In 1991, Paul was part of one of the first classes inducted into the Albany Sports Hall of Fame, and two years later he went back to the sideline to help further Glenn's coaching career as he watched his son take over the American Legion program Paul helped build. Then in 1995, Glenn was tapped to begin the baseball program at Darton, where a familiar face could once again be found lurking around the dugout.
"We didn't really have any money for the program (at the outset) but he did whatever he could to help us build it and mentor the players -- even if his methods were unconventional," Glenn said, before recalling one of those instances. "I can remember my first year, we went to Tallahassee to play a game and it was a darn cold night. There I was at third base and in the middle of the game, I looked over and there was this small fire burning in our dugout. Sure enough, he had gotten together some paper, balled it up and had a fire going right there in the actual dugout during a game to help keep him and the players warm. I couldn't believe it.
"He was just the kind of guy that if he wanted to do something, by God it didn't matter how unconventional it was, he was going to do it."

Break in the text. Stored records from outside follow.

One subsystem of EMBL GEMs Mycoplasma felis ATCC 23391, a genome-scale metabolic model of Mycoplasma felis ATCC 23391: 4 reactions and 2 genes.
The model file names no subsystems; reactions are grouped by the subsystem or pathway that their identifiers have in BiGG, VMH, KEGG or MetaCyc.

1. Acetate kinase, EC 2.7.2.15
   Acetate + ATP <=> Acetyl phosphate + ADP  (cytosol)
   Genes: WP_036430304.1

2. Phosphotransacetylase, EC 2.3.1.8
   Acetyl-CoA + Phosphate <=> Acetyl phosphate + CoA  (cytosol)

3. D-lactate dehydrogenase, EC 1.1.1.28
   D-Lactate + NAD+ <=> H+ + NADH + Pyruvate  (cytosol)
   Genes: WP_036430315.1

4. Pyruvate formate lyase, EC 2.3.1.54
   CoA + Pyruvate => Acetyl-CoA + Formate  (cytosol)

Subsystem: Pyruvate metabolism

As for what wisdom Paul left behind and imparted on those who had the honor of playing for, or working with, him, Best said he learned two valuable lessons from the elder Eames he still preaches to every player on every team he coaches to this very day.
"Number one, how to treat the kids you coach right, and number two, never give up in a game -- no matter how bad things got," Best said. "One thing he would always tell us is that even if you're behind or having a bad day, it's gonna get better -- it has to. He would walk through the dugout saying, 'It's gonna be OK, boys. It's gonna be OK. It may look bad now, but you better believe that sun's gonna come up tomorrow -- and everything's gonna be all right.
"I'll never forget that, and I'll never forget coach Eames. He may be gone, but his legacy will forever carry on."